Opinión

El robinsón doméstico

No hace mucho, al principio de esta tercera ola que no cesa, recuerdo haber leído en este mismo diario la fórmula –radical como estrategia de mitigación y curiosa en términos lingüísticos– que el doctor Àlex Arena, ingeniero informático y matemático experto en sistemas complejos y análisis de epidemias, proponía como medida para salir de la montaña rusa de escaladas y desescaladas en que ha entrado Cataluña en los últimos meses: sacar de la circulación un millón y medio de personas.

Es decir, el teletrabajo en las empresas y la teleeducación en las escuelas.
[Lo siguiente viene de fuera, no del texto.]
Model Exported from COBRA Toolbox (CarolinSchulte/bacteroid-metabolism): Glycogen metabolism
Organism: an organism or community that the file does not name
3 reactions and 6 genes.

- ATP + H+ + Glucose-1-phosphate => PPi + ADPglucose in the cytosol_0. ATP:alpha-D-glucose-1-phosphate adenylyltransferase (EC 2.7.7.27), encoded by RL_RS21230. GlgC detected in bacteroid proteome; glycogen produced by R. leguminosarum according to Lodwig et al. 2005
- 13 ADPglucose => 13 ADP + 13 H+ + Glycogen in the cytosol_0. glycogen synthase (ADPGlc) (EC 2.4.1.21), encoded by RL_RS21235 and (RL_RS21225 or RL_RS36465). Average chain length of glycogen assumed to be 13 acoording to Wang and Wise 2011 ; GlgB1 detected in bacteroid proteome; glgA essential for bacteroids according to Wheatley et al. 2020
- 13 Phosphate + Glycogen => 13 Glucose-1-phosphate in the cytosol_0. 1,4-alpha-glucan-debranching enzyme (EC 2.4.1.1), encoded by RL_RS21220 and RL_RS21245. glycogen produced by R. leguminosarum according to Lodwig et al. 2005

Que a lo mejor son remedios eficaces contra el virus traicionero, pero que dibujan un futuro de robinsones aislados cada cual en su isla, claro que sin las emociones y aventuras del personaje de Daniel Defoe.

Robinsones de andar por casa en chándal y zapatillas, robinsones sedentarios que, como el protagonista del libro de Xavier de Maistre, viajan solos alrededor de su habitación.

Robinsones que a media mañana, a la hora en que solían acudir al bar, avizoran el panorama desde el balcón mientras rememoran nostálgicos el rito diario del café y la lectura del periódico, dos de las ceremonias más emblemáticas de una civilización aplazada que a saber cuándo volverá.

Robinsones que cuando salen a la calle miran con prevención y recelo a su alrededor, esquivan con hosquedad a los de su misma especie que se obstinan en incumplir las recomendaciones sanitarias y rehúyen los lugares de paseo al aire libre colonizados por corredores y ciclistas, como la Carretera de las Aguas que discurre por la ladera de Collserola en Barcelona.

Habrá nacido así una nueva especie, el robinsón doméstico, continuador, si la vacuna tarda, de la estirpe de los robinsones urbanos que inauguraron la modernidad, el robinsón solitario perdido en medio de la multitud de E. Allan Poe y el robinsón paseante ensimismado por las calles de París de Baudelaire.